A 3 kW nameplate on the brochure is not 3 kW at your chimney. Small wind economics live or die on hub-height wind speed, and hub-height wind speed obeys v³ arithmetic—not marketing optimism.
Cubic power: the non-negotiable math
If average wind rises from 4 m/s to 5 m/s:
P₂/P₁ = (5/4)³ ≈ 1.95 → nearly double the energy
Drop from 6 m/s to 4 m/s:
(4/6)³ ≈ 0.30 → 70% less power from the same rotor
That is why installers obsess over one more m/s on the mast. It is also why a “breezy” backyard at ground level may be a poor turbine site at 12 m.

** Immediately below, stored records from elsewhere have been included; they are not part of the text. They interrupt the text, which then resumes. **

Organism: Danio rerio
Source: Alliance of Genome Resources disease annotations
Evidence codes: IEA electronic annotation

Associated genes (2):
- grin1a (glutamate ionotropic receptor NMDA type subunit 1a): implicated via orthology, IEA based on GRIN1 (Hsa)
- grin1b (glutamate ionotropic receptor NMDA type subunit 1b): implicated via orthology, IEA based on GRIN1 (Hsa)

Disease: autosomal recessive neurodevelopmental disorder with or without hyperkinetic movements and seizures
An autosomal recessive intellectual developmental disorder characterized by severely delayed psychomotor development, severely impaired intellectual development, and involuntary movements, including stereotypic movements, spasticity, and dystonia that has material basis in homozygous mutation in the GRIN1 gene on chromosome 9q34.
Identifier: DOID:0070739
Synonyms: autosomal recessive neurodevelopmental disorder with or without hyperkinetic movements and seizures; NDHMSR; Neurodevelopmental Disorder with or without Hyperkinetic Movements and Seizures, Autosomal Recessive
Parent terms: is a autosomal recessive intellectual developmental disorder
ACVR1B, ADAM17, ADAM8, ADAMTS20, ADAR, ADCY10, ADCY3, ADCYAP1, ADGRF5, ADGRG1, ADGRG2, ADGRG6, ADIPOQ, ADM, ADORA2B, ADRA1B, ADRA2B, ADRB2, ADRM1, AEBP1, AFG3L2, AGA, AGER, AGFG1, AGO4,
AGR2, AGTR2, AHCTF1, AHI1, AHR, AHSP, AICDA, AIFM1, AIFM2, AIP, AIRE, AIRN, AJUBA, AK1, AK7, AKAP4, AKR1A1, AKT1, AKT2, AKT3, ALDH18A1, ALDH1A2, ALDH2, ALKBH1, ALKBH2,
ALKBH5, ALMS1, ALOX5, ALX3, AMBRA1, AMER1, AMN, AMOT, AMOTL1, AMPD3, ANGPT2, ANGPTL2, ANKH, ANP32B, ANTXR1, ANTXR2, ANXA7, AOC3, AP2M1, AP3B1, AP3D1, APAF1, APBB1, APC, APC2,
APEX1, APEX2, APLF, APOA1, APOB, APOE, APOF, APP, APPL1, APTX, AQP7, AR, ARCN1, ARFGEF2, ARFRP1, ARHGAP1, ARHGAP32, ARHGEF15, ARHGEF4, ARID3A, ARID3B, ARID4A, ARID4B, ARID5B, ARIH2,
ARL6, ARL6IP5, ARNT, ARNT2, ARPC3, ARSB, ARSG, ARX, ASAH1, ASCL1, ASCL2, ASH2L, ASIC3, ASIP, ASS1, ASTN1, ASXL1, ASZ1, ATAD5, ATAT1, ATE1, ATF4, ATF6, ATF6B, ATG16L1,
ATG4B, ATG4C, ATG5, ATG7, ATG9A, ATM, ATMIN, ATOH1, ATOH7, ATP1A4, ATP1B2, ATP2A2, ATP2B2, ATP2C1, ATP6V0D2, ATP7A, ATP8B3, ATR, AURKA, AURKB, AVEN, AXIN1, AZI2, B3GNT2, B3GNT6,
B4GALT1, B9D1, BACE1, BACE2, BACH1, BAD, BAG3, BAG6, BARX1, BASP1, BATF3, BAX, BAZ1B, BBC3, BBS1, BBS2, BBS4, BBX, BCAR1, BCL11A, BCL11B, BCL2, BCL2L1, BCL2L11, BCL2L12,
BCL2L2, BCL6, BCLAF1, BCO2, BCS1L, BDKRB2, BDNF, BECN1, BHLHA9, BHLHE22, BHLHE23, BICC1, BID, BIRC3, BIRC5, BIRC6, BLM, BLNK, BLOC1S3, BLOC1S4, BLOC1S5, BLOC1S6, BMAL1, BMF, BMP4,
BMP8A, BMP8B, BMPR1A, BMPR1B, BNIP3, BNIP3L, BOLL, BPTF, BRAF, BRAP, BRCA1, BRCA2, BRD1, BRD2, BRK1, BRWD1, BSCL2, BST2, BSX, BTRC, BUB1, BUB1B, BUB3, C1QA, C1QBP,
C2CD3, C3, C5AR2, CACFD1, CACNA1A, CACNA1C, CACNA1D, CACNG2, CACYBP, CADM1, CADPS2, CALCRL, CALR, CAMK2D, CAMK2G, CAMK4, CAMP, CAPG, CAPN1, CAPNS1, CAPRIN1, CASP12, CASP2, CASP3, CASP4,
CASP6, CASP7, CASP8, CASP9, CAST, CAT, CATSPER1, CATSPER2, CAV1, CAV2, CAV3, CAVIN1, CAVIN2, CAVIN3, CBFB, CBL, CBS, CBX2, CBX7, CBX8, CBY1, CC2D1A, CCBE1, CCDC137, CCDC169-SOHLH2,
CCDC39, CCDC40, CCDC47, CCDC86, CCDC88A, CCKAR, CCL13, CCM2, CCN1, CCN2, CCN3, CCNA1, CCNA2, CCNDBP1, CCNE1, CCNF, CCNG1, CCNI, CCR1, CCR10, CCR2, CCR3, CCR5, CCR7, CCRL2,
CCS, CD151, CD200, CD22, CD247, CD27, CD274, CD28, CD34, CD36, CD38, CD3E, CD3G, CD40LG, CD44, CD47, CD59, CD69, CD74, CD79A, CDC14B, CDC20, CDC25A, CDC42, CDC45,
CDC73, CDCA8, CDH1, CDH23, CDH4, CDH5, CDK1, CDK11A, CDK16, CDK2, CDK2AP1, CDK4, CDK5R1, CDK5RAP2, CDK6, CDK7, CDKAL1, CDKN1A, CDKN1B, CDKN1C, CDKN2A, CDKN2B, CDKN2C, CDKN2D, CDON,
CDX2, CEACAM1, CEBPA, CEBPB, CEBPD, CEBPE, CELSR1, CELSR3, CEND1, CENPA, CENPC, CENPE, CEP290, CERKL, CERS1, CERS6, CERT1, CFL1, CFLAR, CFTR, CHAF1A, CHD2, CHD7, CHD8, CHDH,
CHEK1, CHEK2, CHFR, CHI3L1, CHMP5, CHN1, CHN2, CHORDC1, CHRD, CHRNA7, CHST14, CHST2, CHST4, CHTF18, CHUK, CIB1, CIMAP3, CIRBP, CIROZ, CISD1, CISD2, CIT, CITED1, CITED2, CKM,
CKS1B, CLASP2, CLCN5, CLCN6, CLCN7, CLDN15, CLDN18, CLDN4, CLEC2D, CLIC4, CLIP1, CLIP2, CLN3, CLNS1A, CLOCK, CLP1, CLPP, CLTRN, CMKLR1, CNBD2, CNBP, CNGB3, CNN1, CNN2, CNOT3,
CNOT7, CNR1, CNTF, CNTN1, CNTNAP2, COIL, COL10A1, COL13A1, COL18A1, COL1A1, COL4A1, COL4A3, COL5A3, COL6A3, COL8A2, COMMD3-BMI1, COPS2, COPS5, COPS6, COPS8, COQ7, COQ9, CORO1A, COX17, COX7A1,
CP, CPAP, CPEB1, CPLX1, CPT1C, CRADD, CRB3, CREB3L1, CREBBP, CRH, CRIM1, CRIPTO, CRISP1, CRLF2, CRMP1, CRPPA, CRTAC1, CRTC3, CRYAA, CRYAB, CRYBB2, CSF1, CSF1R, CSF2, CSF3R,
CSK, CSNK2A2, CSPG4, CST6, CSTB, CTBS, CTC1, CTCF, CTCFL, CTF1, CTH, CTNNB1, CTNNBIP1, CTNND1, CTNS, CTSA, CTSB, CTSC, CTSD, CTSV, CTTN, CUL1, CUL3, CUL4A, CUL4B,
CUL7, CUL9, CUX2, CX3CL1, CX3CR1, CXADR, CXCL10, CXCL12, CXCL13, CXCR2, CXCR3, CXCR4, CXCR5, CYCS, CYLD, CYP11A1, CYP11B1, CYP17A1, CYP19A1, CYP20A1, CYP26B1, CYP27B1, CYSLTR1, CYTIP, DAAM1,
DAB1, DAB2, DAB2IP, DACT2, DAD1, DAGLA, DAGLB, DAP3, DAPK1, DAW1, DAXX, DAZAP1, DCAF1, DCBLD2, DCC, DCK, DCLK1, DCLRE1A, DCLRE1C, DCN, DCSTAMP, DCTN1, DDB2, DDIT3, DDIT4,
DDR1, DDR2, DDX11, DDX17, DDX25, DDX4, DEF6, DEGS1, DERL2, DFFA, DFFB, DGCR8, DHRS2, DHX58, DHX9, DIAPH1, DIAPH3, DICER1, DIDO1, DIO3, DKC1, DKK2, DLC1, DLG4, DLG5,
DLK1, DLL1, DLL4, DLX5, DMBT1, DMD, DMRTA2, DMRTC2, DNA2, DNAAF2, DNAAF3, DNAAF4, DNAH11, DNAH5, DNAI1, DNAJC15, DNASE1, DNASE1L2, DNASE1L3, DNASE2, DNM1L, DNM2, DNMT1, DNMT3B, DOCK1,
DOCK2, DOK1, DOT1L, DPCD, DPH1, DPPA3, DPY19L2, DRD1, DRD2, DSC1, DSCAM, DSCC1, DSG2, DSG3, DST, DSTN, DTX1, DUSP1, DUSP4, DUSP6, DYM, DYNC1LI1, DYNC2H1, DYNC2LI1, DYNLL1,
DYNLT2, DZIP1, E2F1, E2F2, E2F3, E4F1, EBF2, ECSCR, ECSIT, EDAR, EDIL3, EDNRA, EDNRB, EEF1A2, EEF1E1, EEF2, EFHC1, EFNA2, EFNA5, EFNB1, EFNB2, EFNB3, EGFR, EGLN2, EGLN3,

Tower height and obstacles
Wind near the ground is slowed by friction and turbulence. Houses, tree lines, and berms create:
- Wake deficits downwind of obstacles
- Turbulence intensity that fatigues small rotors and cuts efficiency
- Vertical shear — wind may be 50–100% stronger just above the roofline
Rules of thumb for planning (not permitting):
| Practice | Why |
|---|---|
| Hub well above roof/trees (often 10 m+ clear) | Escape slow, chaotic layer |
| Prevailing wind sector open | Unobstructed fetch |
| Avoid mounting on short patio masts | Looks cheap, performs worse |
Measure at proposed hub height for a year if possible. Ground-level handheld readings mislead.
When small wind pays vs. solar-only
Favors wind:
- Open rural parcel with documented mean wind > 5–6 m/s at hub
- Night loads (EV, heat, backup) you want to offset
- Existing tall tower or barn with structural path
Favors solar first:
- Suburban lot with tree canopy
- Weak mean wind (< 4 m/s) even after mast
- HOA / noise / shadow flicker constraints
Run the calculator with conservative wind and realistic efficiency (30–40%). Compare annual kWh to a PV array occupying similar budget.
Small wind is not “free energy.” It is cubic energy—paid for in steel height and honest wind data. Skip either and the turbine becomes lawn art.